=== What needs to be done ===
Each line with the word "higher" must appear in the answer, copied from the records.

=== Record excerpts ===

# Mrna Changes Ccm3-Deficient Endothelial GSE137425 1

Organism: Homo sapiens
Source: Enrichr library RNAseq Automatic GEO Signatures Human
Set type: genes differentially expressed between conditions of a GEO RNA-seq study

Up-regulated or higher (250):
LAMC2, ARL4C, RHOC, PPP2R2C, SULF2, PTPRM, KITLG, MTARC2, LAMA3, HYAL1, ABI3, ALS2CL, KCNK6, PLEKHA6, NPEPPS, ADAMTS4, KBTBD8, PODXL, KCNMA1, SCN8A, EDEM2, NIPAL3, SPTLC2, DTX3L, IL6R,
TXNIP, FAM24B, PLCB2, AHRR, OAF, LGALS9, HOPX, SLC44A2, PSMB8, THBD, AOPEP, NOTCH4, ARHGAP23, NAGA, BST1, GJB2, NIPAL2, TRIB1, UPP1, NDRG1, S100A6, TEK, CCDC69, SERPINB1, APOL3,
DNAI4, DGKA, PRSS3, MYZAP, STING1, UBE2F, HDAC1, CTSL, ASS1, ATG9B, GNGT2, SPTA1, IRF1, SLCO2A1, LCN6, NGEF, BMERB1, CMKLR2, EHBP1L1, ZNF185, GSTO1, SERPINB6, AC027612.6, TLNRD1, C1orf115,
MPZL2, DUSP4, ABLIM3, SPRYD3, IFIT2, MMRN2, HSPA12B, KLF4, FIG4, STARD8, DYSF, GNAZ, SYNPO, ADGRF5, FAM167B, SH3BGRL3, FBP1, FAM167A, ZBTB46, RNF125, CAPRIN2, CHST2, S100A4, NOVA2, ADRB2,
GPD1L, ITPR3, PPP1R13B, ANKS1A, CCM2L, AK4, SH3RF3, ATP8B2, PLAU, STPG1, C3orf36, LRRC32, CTSH, PRICKLE4, HLA-B, TBC1D2, DDX10P1, DHH, SQOR, SHFL, DNAJC1, GPR17, KAZN, LDLRAP1, NT5E,
IFITM2, CFLAR, DNAH2, FLI1, RP11-507K12.1, CAMKK2, LPCAT1, TSPAN18, IL6, GIMAP1, HEG1, NHSL3, HID1, ME3, ZNF438, EZR, WARS1, MALL, FOSL1, BRI3, UCP2, ICAM1, TSPAN1, VAMP5, ZNF366,
MBNL3, SLC44A5, P2RY2, TRIM21, ADGRL2, CMAHP, SULT1A4, CPE, TRNP1, CERT1, AKAP12, ANXA11, MYOF, RAPGEF5, FCN3, SP6, NEDD4L, CTD-2574D22.6, ICAM2, C10orf55, EPN3, S100A13, SOX13, RBMS2, MYCBPAP,
HSD17B2, GPR162, GIMAP2, SH3BP5, PDE2A, LETM2, DPYSL2, RNASE1, LPCAT4, RPH3AL, OSMR, NCF2, CRNN, PDK4, HLA-E, TRIM25, TEAD4, GBE1, CARMIL1, GIMAP6, ITGA6, CAMK2D, GSDMC, GALNT12, KDR,
HLA-C, PROS1, PLK2, FAM107A, HSD3B7, NPC1, GRAMD2B, SYNJ2, DNASE1L1, PLAAT4, ABLIM1, ABCG2, S100A11, CAV1, SLC8B1, SEC16B, KLF2, ERGIC1, FLOT2, TBC1D8, COMMD3, SYNE3, SH2D1B, FBN2, CD47,
CALCOCO1, ADRB1, SIGLEC16, ANXA3, TUFT1, LMO7, ANO4, CRACD, DENND4B, MTMR9LP, BCAR3, RGS4, RAB11A, BTN3A3, LTF, VSIR, FGFR1, ROPN1L, MTMR11, TNFRSF25, IKBKB, GPRC5A, NANS, NMNAT2, BCL2L1

Down-regulated or lower (249):
SGCE, MAP7D3, SULT1E1, PAK1, RBM24, CCDC152, GBA2, MSMP, ITGA2, CECR2, ZNF732, BDNF, SDK1, STK26, SKIL, SULF1, DKK1, LIMS1, ZNF92, IGFBP7, TLL1, DSE, LRIG1, CYTL1, SACS,
TCF4, COL4A1, PLEKHG2, NRK, BIRC2, TUSC3, MGP, EPHA5, DPY19L3, ASB1, MOV10L1, NCOA2, ROBO1, PLA2G4A, MAF, SMURF2, TGFB2, GALNT10, TRBC2, GDF6, CLCN4, HMGN5, KDM5B, HEY2, SLIT3,
DUXAP9, CDK14, RUNX1, BGN, SDC2, MTHFD2, RNF24, FBLN5, UBASH3B, FAXC, SV2A, SEC22B, KLHL13, TXNDC5, AMPH, EDA, CTHRC1, CEP170, B4GALNT1, ARMCX2, SPECC1, NBEAP3, ZNF516, MAL2, SLC35F2,
SLITRK4, KIT, TUBB2B, GMFB, ANGPT2, PLPP4, ULBP1, SLC30A3, CAP2, STC2, LRRC17, MMP10, CLMN, SLC7A14, CCDC3, EPB41L3, CERS6, AADAC, PEG10, ADGRA3, SUSD5, ITPR2, DMD, MCTP1, DAAM1,
COL12A1, TRPC4, ST8SIA4, ARHGAP18, ISOC1, POSTN, CHRNA6, CD69, KCNG3, PRKG1, GULP1, INHBA, EDIL3, GPC2, MYO1B, MICAL2, DLC1, PDE3B, PCSK6, ZNF704, ARL5B, MGARP, IL18BP, GRB10, FLRT2,
DPYSL3, RNF152, FAM174B, ALOX5AP, CACNG8, PARD3, KCTD16, ZNF462, MYO1D, GCNT1, PSAT1, ALDH1A1, ZNF275, MANBA, MAGED4B, NEXN, NLRP14, CAMK1D, BST2, BMP4, ATP13A3, GK, ZNF711, BTAF1, PLOD2,
SIX2, TNFRSF19, FAM43A, INSYN2B, ITGAV, PRPS2, AC006486.9, PLXNA4, OSGIN2, PAWR, NOL4L, SYNGR1, PRRC1, SDC4, ZNF618, RNF41, CEP126, RGS5, SIM1, NEGR1, BPGM, GDF7, TP53I11, PGM2L1, PHTF2,
DHRS9, BASP1, NEB, NRXN3, AMTN, TSPAN13, DIO2, SMAD6, PHGDH, ABCA8, FGF5, MAGED2, ADAMTS12, STAC, ARID5B, SLC9A7, LMAN1, ALCAM, TSPEAR, ITSN1, PTK7, F2RL1, TRO, DIRAS1, ROBO2,
AC112198.1, SH3BP4, DCHS1, TET2, YIPF5, DCAF12L1, P4HA3, ABCA6, CCDC68, CDH12, ALPK3, CNR1, F2RL2, WIPI1, UBXN7, SP8, CRISPLD1, CBLN2, LYPD1, SEPTIN5, CCDC80, RNF121, DCBLD1, ID3, SLC7A2,
AUTS2, BDH1, TMEM47, CADM3, CHST15, FABP4, SLC25A34, NHSL1, FN1, GLIPR1, POU4F1, HYOU1, ELL2, CCDC85A, GLDC, HMGA2, CBLB, HMCN1, ZBED10P, AASS, CABLES1, GATA6, RNF150, SORT1

Study: GSE137425
LJP005 HA1E 24H-GSK-690693-3.33
Homo sapiens, Enrichr library LINCS L1000 Chem Pert

Set type: genes differentially expressed after treatment with a drug or compound
Resource: https://clue.io/

Up-regulated or higher (23):
CD44 CAPN3 ZBTB16 NQO1 SEPTIN4 DAAM1 PFKL MSH6 COL5A2 TXNIP DEPP1 GFOD1 KLK5 EDN1 ENPP2 OXTR CLEC11A FABP4 TACC1 TNNT1 AZU1 TIMP3 IRS2

Down-regulated or lower (44):
ABCC5, AKR1B10, ALDH1A1, ALDOA, AP2B1, BIRC3, CD69, CHST15, COL14A1, CPD, CRISPLD2, CSGALNACT1, CXCL1, CXCL14, CXCL6, CXCL8, CYP1B1, DCLK1, DDIT4, DPP4, DSE, EMP3, EREG, FHL1, ITM2C,
KLF4, LEF1, MET, MMP7, NEAT1, NPR3, NRIP1, PAX8, PLBD1, PON2, RRS1, S100A10, SCD5, SERPINE2, SFN, SRC, TNC, TNFAIP2, VCAN
# CHEMBL-1222381

Organism: Homo sapiens
Source: Enrichr library LINCS L1000 Chem Pert Consensus Sigs
Set type: genes differentially expressed after treatment with a drug or compound
Resource: https://maayanlab.cloud/sigcom-lincs/#/Download

Up-regulated or higher (248):
BLVRA, RBP1, MATN2, A2M, NUAK1, ASPN, PLCB1, AGA, LHFPL6, ABCG1, LGMN, PTPRN2, CCN2, TSPAN8, GNPTAB, IFI6, PDLIM3, RGS4, NBEA, VGLL4, MANSC1, MX1, SEMA5A, IFIT1, CACNA2D2,
FBLN1, ISG15, TGM2, CFD, PTGIS, GLRX, CCDC92, ACTA2, GRK5, COCH, CYFIP2, TUBB2B, ATP1B1, ALDH1A3, PKIA, LAMA5, MYH11, ACOT7, MS4A6A, ISL1, EFEMP1, LANCL1, PLS3, PMP22, INPP5F,
CHRDL1, NPTX2, TUBA1A, TMX4, DKK1, AKR1B1, ACTC1, KRT18, FZD10, DIXDC1, PROM1, CD58, MPDZ, ENPP4, ANXA3, HSPB8, DCLK1, IER3, AKR1C3, GPD1L, NMRK1, SLC4A4, AHNAK2, RETREG1, AOPEP,
MMP7, SESN1, GALNT12, GRIA2, PPP1R3C, PDE4D, NES, CSRP2, TMSB15A, SOX9, ALOX5AP, GOLGA8H, HEY1, JAG1, STC1, FZD6, ACAT1, IFI27, HMGN3, SCPEP1, SVIL, ASAP2, CFH, TNFSF10, PDGFRA,
CD9, TPPP3, APOD, GPM6B, DHRS7, MGP, PLA2G2A, PIR, ANXA4, LIMCH1, AKAP12, OSBPL10, TCN1, SLC25A4, OLFM4, ALCAM, DUSP6, INHBA, TFPI, AMIGO2, CLGN, PYGL, SQOR, ADIRF, GSAP,
SYNM, LXN, FABP5, PLN, MBP, PSMB9, DYNLT3, NT5E, GPX3, GGH, GALC, S100P, PLAT, PLAC8, RGS5, C2CD5, WWTR1, ABCA8, SORBS1, PLK2, ENO2, MFAP3L, ID1, MSRB2, ADGRG2,
MAP2K6, SPOCK1, TSPAN7, WIF1, STN1, RIMS3, CXCL14, PDE10A, LGR5, CRISPLD2, CXADR, FHL1, PLEKHB1, TM4SF1, APLP2, PNMA2, RTN1, STXBP1, OAS1, OPN3, MET, ADGRF5, THBD, CTSH, NR2F1,
LGALS3BP, CPE, SERPINB9, REEP1, PLAAT3, DES, ATP6V0E2, AKR1C1, TMEM14A, AQP3, PLBD1, FKBP1B, ALOX5, CAV2, DPYSL2, ST3GAL5, PRKAR2B, G0S2, RCAN2, SERPINI1, PROCR, PRUNE2, SORBS2, AXL, FBP1,
FXYD6, FRZB, DST, GSTA4, GUCY1A1, SERPINB5, PLEKHA5, ATP1A2, CNN1, RCAN1, RGS2, DDB2, HPGD, ARL6IP5, AP1S2, AGR2, PRKACB, FABP4, BCHE, AKR1C2, ACSL5, FGL2, CD200, PCOLCE2, PTN,
SPINT2, HOXB7, RARRES1, TSPAN13, DACH1, TGFA, ZNF274, ACTG2, CD93, ADD3, ITGAM, MAOA, TPD52, SNX10, CLEC3B, RAP1GAP, TMEM158, MLLT11, UCHL1, CDH1, GPX2, PLS1, ACKR3

Down-regulated or lower (244):
ABCF1, ABCF3, AFG2B, AKAP17A, AKAP8, ARFGEF2, ARID4B, ATG101, B4GALT1, BCLAF1, BRD4, CCDC86, CCNL2, CDC25A, CDC25B, CDC34, CDK12, CDV3, CHERP, CKS2, CLDN8, CLK3, CLPX, CLUH, CNOT4,
COL4A2, COPS2, CRK, CXCL13, DCP1A, DDX21, DDX39A, DDX56, DHCR24, DHCR7, DHDDS, DHRS2, DKC1, DNAJC2, DNTTIP2, DPH2, DPP8, DYRK1A, EEF2, EIF4G1, EIF5, EIF5B, ELAVL1, ELF4, ELL2,
ELOA, ESR1, ETF1, EXOSC4, FARSA, FASN, FASTKD4, FNBP4, FTH1, GAB2, GABPB1, GAR1, GATA4, GLUL, GNL2, GNL3, GOLT1B, GPNMB, GREB1, GRWD1, GSPT1, GTF2B, GTF3C4, GTPBP4, HBD,
HECTD3, HMGCS1, HSPA14, HSPA9, IDI1, IL6ST, IMP4, INSIG1, IRF4, ITGB3, JMJD6, JUND, KCTD5, KDM3A, KHSRP, KLF6, KLHL18, KLHL21, KLK10, KLK7, KPNA2, KPNA4, KPNA6, KRT6A, LAMTOR3,
LANCL2, LCN2, LDLR, LRRC41, LSS, LTF, MAFG, MAGEA12, MAGEA3, MAGEA6, MAK16, MCL1, MED17, MRPS30, MRTO4, MSMO1, MUC16, NAA15, NAB2, NCLN, NFATC4, NFE2, NGDN, NOL11, NOL6,
NOL8, NOLC1, NOP16, NOP2, NOP56, NUFIP1, NUP153, NUP85, PABPC4, PANK3, PDCD11, PER1, PF4, PGGHG, PHKG2, PMPCA, PNN, POLR1C, POLR3E, PPIF, PPP4R3A, PPRC1, PSMD12, PTRH2, PXDN,
R3HDM4, RAD23B, RANBP2, RBM15, RBM25, RBM39, RELB, RIF1, RNF138, RNF40, RNMT, RPL10, RPL14, RPL36, RPS8, RREB1, RRN3, RRP12, RRP9, RSL1D1, RSRC2, S100A7, S100A8, S100A9, SAP30BP,
SCAF8, SCEL, SCGB2A2, SERPINB2, SF1, SF3A2, SF3B4, SIAH2, SLC1A3, SLC35D1, SLC35E1, SLC38A2, SMNDC1, SNRPB, SNRPB2, SNRPD2, SPRR1A, SPRR1B, SPRR2B, SQLE, SQSTM1, SREK1, SRSF11, STAR, STX4,
SUV39H1, TAF9, TCERG1, TFB2M, TFRC, TIMM13, TIMM17A, TIMM9, TIPARP, TMEM259, TNPO3, TPM4, TPTE, TRIM28, TRMT1, TSC22D3, TSR1, TXNL1, UAP1L1, UBAP2L, UBIAD1, UPF1, UQCRH, WDR3, WDR46,
WDR74, WDR91, WT1, YRDC, YTHDC1, ZBTB11, ZBTB16, ZC3H3, ZFP36, ZFP36L2, ZNF263, ZNF282, ZNF324, ZNF43, ZNF430, ZNF451, ZNF512B, ZNF91, ZYX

=== Task output ===
Up-regulated or higher (250):
Up-regulated or higher (23):
Up-regulated or higher (248):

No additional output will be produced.